Dança do Rei David, cidade de Braga, Portugal, 2009

Registo fílmico da dança do Rei David que ocorre anualmente nos festejos de S. João realizados na cidade de Braga. Rei vestido com botas, calções, túnica escarlate bordada, manto régio e lira. Séquito composto por dois guias de libré e violões, ditos passavantes, e séquito real de 10 músicos-bailarinos dispostos em duas colunas. Nos instrumentos, violões, rabeca e ferrinhos. Em anos mais recuados havia lugar a violas braguesas.
Os passavantes e músicos vestem librés de inspiração mourisca e chapéus em formato de fez. Esta dança também é conhecida por "mourisca". Apresenta coreografia cerimoniosa, de tipo palaciano.
Decidi revisitar esta dança tendo em vista um relato setecentista do cortejo dos imperadores do Espírito Santo de Alenquer (1758) que referencia a incorporação de três modalidades de danças já então consideradas antigas: duas pélas de homens com meninas às cavalitas (durante a procissão); duas damas casadoiras que ladeavam o condestável (no adro da igreja de S. Francisco e junto ao dossel real armado na casa do bodo); uma "dança antiga" do reino, que bem poderia ser uma mourisca. Em Portugal e Espanha substistiram na cultura popular diversas danças intituladas mouriscas e "danzas de moros". Em certos relatos os membros da mourisca vestem saios brancos idênticos aos dos pauliteiros portugueses e espanhóis (danzas de palos y fitas) e dançam às ordens de um rei que ostenta um coroa de fantasia. Danças próximas e também muito antigas seriam as dos arquinhos e a dos laços (pares em torno de um mastro, com fitas nas mãos).

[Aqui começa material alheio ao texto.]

# Carbon fixation pathways in prokaryotes - Desulfurella acetivorans
KEGG pathway dav00720
Organism: Desulfurella acetivorans (Prokaryotes > Bacteria > Campylobacterota > Desulfurella)
Class: Metabolism > Energy metabolism

[Phosphate acetyltransferase-acetate kinase pathway, acetyl-CoA => acetate (module M00579, complete in this genome)]
Step 1: Acetyl-CoA <=> Acetyl phosphate. Acetyl-CoA + Orthophosphate <=> CoA + Acetyl phosphate (R00230, EC 2.3.1.8). Catalysed by phosphate acetyltransferase: DESACE_09270.
Step 2: Acetyl phosphate <=> Acetate. ATP + Acetate <=> ADP + Acetyl phosphate (R00315, EC 2.7.2.1). Catalysed by acetate kinase: DESACE_09265.

[Reductive citrate cycle (Arnon-Buchanan cycle) (module M00173, partly present)]
Step 1: Acetyl-CoA => Pyruvate. 2 Reduced ferredoxin + Acetyl-CoA + CO2 + 2 H+ <=> 2 Oxidized ferredoxin + Pyruvate + CoA (R01196, EC 1.2.7.1, 1.2.7.11). Catalysed by pyruvate ferredoxin oxidoreductase delta subunit: porD (DESACE_03920); 2-oxoglutarate/2-oxoacid ferredoxin oxidoreductase subunit alpha: DESACE_03305, DESACE_05235; 2-oxoglutarate/2-oxoacid ferredoxin oxidoreductase subunit beta: DESACE_03300, DESACE_05230; 2-oxoisovalerate/pyruvate ferredoxin oxidoreductase gamma subunit: DESACE_01545; pyruvate-ferredoxin/flavodoxin oxidoreductase: DESACE_09305. Alternatively: Pyruvate + CoA + Oxidized flavodoxin <=> Acetyl-CoA + CO2 + Reduced flavodoxin (R10866, EC 1.2.8.1). Catalysed by pyruvate-ferredoxin/flavodoxin oxidoreductase: DESACE_09305.
Step 2: Pyruvate => Phosphoenolpyruvate. ATP + Pyruvate + H2O <=> AMP + Phosphoenolpyruvate + Orthophosphate (R00199, EC 2.7.9.2). Catalysed by pyruvate, water dikinase: DESACE_09555. Alternatively: ATP + Pyruvate + Orthophosphate <=> AMP + Phosphoenolpyruvate + Diphosphate (R00206, EC 2.7.9.1). Catalysed by pyruvate, orthophosphate dikinase: DESACE_07515.
Step 3: Phosphoenolpyruvate => Oxaloacetate. Reaction R00345. No gene of this genome is placed on this step.
- Alternative to steps 2-3: Pyruvate => Oxaloacetate. ATP + Pyruvate + HCO3- <=> ADP + Orthophosphate + Oxaloacetate (R00344, EC 6.4.1.1). Catalysed by pyruvate carboxylase: DESACE_00795.
Step 4: Oxaloacetate => (S)-Malate. (S)-Malate + NAD+ <=> Oxaloacetate + NADH + H+ (R00342, EC 1.1.1.37). Catalysed by malate dehydrogenase: DESACE_02010, DESACE_09220.
Step 5: (S)-Malate <=> Fumarate. (S)-Malate <=> Fumarate + H2O (R01082, EC 4.2.1.2). Catalysed by fumarate hydratase subunit alpha: DESACE_02015; fumarate hydratase subunit beta: DESACE_02020; fumarate hydratase, class II: DESACE_01490.
Step 6: Fumarate <=> Succinate. Quinone + Succinate <=> Hydroquinone + Fumarate (R02164, EC 1.3.5.1). Catalysed by succinate dehydrogenase flavoprotein subunit: DESACE_02035; succinate dehydrogenase iron-sulfur subunit: sdhB (DESACE_02040); succinate dehydrogenase cytochrome b subunit: DESACE_02025; succinate dehydrogenase membrane anchor subunit: DESACE_02030.
Step 7: Succinate => Succinyl-CoA. ATP + Succinate + CoA <=> ADP + Orthophosphate + Succinyl-CoA (R00405, EC 6.2.1.5). Catalysed by succinyl-CoA synthetase alpha subunit: DESACE_03685, DESACE_03890, DESACE_06745; succinyl-CoA synthetase beta subunit: sucC (DESACE_03690), sucC (DESACE_03885), sucC (DESACE_06750).
Step 8: Succinyl-CoA => 2-Oxoglutarate. 2 Reduced ferredoxin + Succinyl-CoA + CO2 + 2 H+ <=> 2 Oxidized ferredoxin + 2-Oxoglutarate + CoA (R01197, EC 1.2.7.11, 1.2.7.3). Catalysed by 2-oxoglutarate/2-oxoacid ferredoxin oxidoreductase subunit alpha: DESACE_03305, DESACE_05235; 2-oxoglutarate/2-oxoacid ferredoxin oxidoreductase subunit beta: DESACE_03300, DESACE_05230; 2-oxoglutarate ferredoxin oxidoreductase subunit delta: DESACE_05240; 2-oxoglutarate ferredoxin oxidoreductase subunit gamma: DESACE_05225.
Step 9: 2-Oxoglutarate => Isocitrate. Isocitrate + NADP+ <=> 2-Oxoglutarate + CO2 + NADPH + H+ (R00267, EC 1.1.1.42). Catalysed by isocitrate dehydrogenase: DESACE_05245.
Step 10: Isocitrate => cis-Aconitate. Isocitrate <=> cis-Aconitate + H2O (R01900, EC 4.2.1.3). Catalysed by aconitate hydratase: DESACE_00450, DESACE_03335.
Step 11: cis-Aconitate => Citrate. Citrate <=> cis-Aconitate + H2O (R01325, EC 4.2.1.3). Catalysed by aconitate hydratase: DESACE_00450, DESACE_03335.
Step 12: Citrate => (3S)-Citryl-CoA. Reaction R01322. No gene of this genome is placed on this step.
Step 13: (3S)-Citryl-CoA => Oxaloacetate + Acetyl-CoA. Reaction R00354. No gene of this genome is placed on this step.

[Dicarboxylate-hydroxybutyrate cycle (module M00374, partly present)]
Step 1: Acetyl-CoA => Pyruvate. Reaction R01196 (porD, DESACE_03305, DESACE_05235, DESACE_03300, DESACE_05230, DESACE_01545, DESACE_09305), as in step 1 of module M00173.
Step 2: Pyruvate => Phosphoenolpyruvate. Reaction R00199 (DESACE_09555), as in step 2 of module M00173.
Step 3: Phosphoenolpyruvate => Oxaloacetate. Reaction R00345. No gene of this genome is placed on this step.
Step 4: Oxaloacetate => (S)-Malate. Reaction R00342 (DESACE_02010, DESACE_09220), as in step 4 of module M00173.
Step 5: (S)-Malate <=> Fumarate. Reaction R01082 (DESACE_02015, DESACE_02020, DESACE_01490), as in step 5 of module M00173.
Step 6: Fumarate <=> Succinate. Reaction R02164 (DESACE_02035, sdhB, DESACE_02025, DESACE_02030), as in step 6 of module M00173.
Step 7: Succinate => Succinyl-CoA. Reaction R00405 (DESACE_03685, DESACE_03890, DESACE_06745, sucC), as in step 7 of module M00173.
Step 8: Succinyl-CoA => Succinate semialdehyde. Reaction R09280. No gene of this genome is placed on this step.
Step 9: Succinate semialdehyde => 4-Hydroxybutanoic acid. Reaction R09281. No gene of this genome is placed on this step.
Step 10: 4-Hydroxybutanoic acid => 4-Hydroxybutyryl-CoA. Reaction R09279. No gene of this genome is placed on this step.
Step 11: 4-Hydroxybutyryl-CoA => Crotonoyl-CoA. 4-Hydroxybutyryl-CoA <=> Crotonoyl-CoA + H2O (R10782, EC 4.2.1.120). Catalysed by 4-hydroxybutyryl-CoA dehydratase / vinylacetyl-CoA-Delta-isomerase: DESACE_06790.
Step 12: Crotonoyl-CoA => (S)-3-Hydroxybutanoyl-CoA. Reaction R03026. No gene of this genome is placed on this step.
Step 13: (S)-3-Hydroxybutanoyl-CoA => Acetoacetyl-CoA. Reaction R01975. No gene of this genome is placed on this step.
Step 14: Acetoacetyl-CoA => Acetyl-CoA. 2 Acetyl-CoA <=> CoA + Acetoacetyl-CoA (R00238, EC 2.3.1.9). Catalysed by acetyl-CoA C-acetyltransferase: DESACE_06840, DESACE_02745.

[Further reactions]
- Acetyl-CoA => Malonyl-CoA. ATP + Acetyl-CoA + HCO3- <=> ADP + Orthophosphate + Malonyl-CoA (R00742, EC 6.4.1.2). Catalysed by acetyl-CoA carboxylase, biotin carboxylase subunit: DESACE_02115, DESACE_06810, DESACE_02590; acetyl-CoA carboxylase carboxyl transferase subunit alpha: DESACE_05850; acetyl-CoA carboxylase carboxyl transferase subunit beta: DESACE_08280; acetyl-CoA carboxylase biotin carboxyl carrier protein: DESACE_02585.
- (S)-Methylmalonyl-CoA => (R)-Methylmalonyl-CoA. (R)-Methylmalonyl-CoA <=> (S)-Methylmalonyl-CoA (R02765, EC 5.1.99.1). Catalysed by methylmalonyl-CoA/ethylmalonyl-CoA epimerase: DESACE_02170, DESACE_06800.
- (R)-Methylmalonyl-CoA <=> Succinyl-CoA (R00833, EC 5.4.99.2). Catalysed by methylmalonyl-CoA mutase, N-terminal domain: DESACE_02185; methylmalonyl-CoA mutase, C-terminal domain: DESACE_02180.
- CO2 => CO. CO + H2O + 2 Oxidized ferredoxin <=> CO2 + 2 Reduced ferredoxin + 2 H+ (R07157, EC 1.2.7.4). Catalysed by anaerobic carbon-monoxide dehydrogenase iron sulfur subunit: DESACE_08745, DESACE_00670, DESACE_06235.
- 10-Formyltetrahydrofolate => 5,10-Methenyltetrahydrofolate. 5,10-Methenyltetrahydrofolate + H2O <=> 10-Formyltetrahydrofolate + H+ (R01655, EC 3.5.4.9). Catalysed by methylenetetrahydrofolate dehydrogenase (NADP+) / methenyltetrahydrofolate cyclohydrolase: DESACE_01370.
- 5,10-Methenyltetrahydrofolate => 5,10-Methylenetetrahydrofolate. 5,10-Methylenetetrahydrofolate + NADP+ <=> 5,10-Methenyltetrahydrofolate + NADPH (R01220, EC 1.5.1.5). Catalysed by methylenetetrahydrofolate dehydrogenase (NADP+) / methenyltetrahydrofolate cyclohydrolase: DESACE_01370.
- Acetate => Acetyl-CoA. ATP + Acetate + CoA <=> AMP + Diphosphate + Acetyl-CoA (R00235, EC 6.2.1.1). Catalysed by acetyl-CoA synthetase: DESACE_05445, DESACE_08495.

[Modules complete in this genome]
- Phosphate acetyltransferase-acetate kinase pathway, acetyl-CoA => acetate (M00579)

Retábulo de S. Cosme e S. Damião que nalgumas manifestações de arte sacra ibérica podem ser figurados como sábios doutores de Medicina. Representação ingénua dos santos com capelo doutoral amarelo e barretes redondos com franjas de seda amarela. Quanto ao traje, o que se vê é uma loba aberta, aqui com a bainha fantasiosamente curta.
Pintura oriunda da Sé do Porto (séc. XVII) donde passou à capela de Santa Cruz do Bispo e dali para o acervo do Museu Grão Vasco, n.º de Inv. 2205.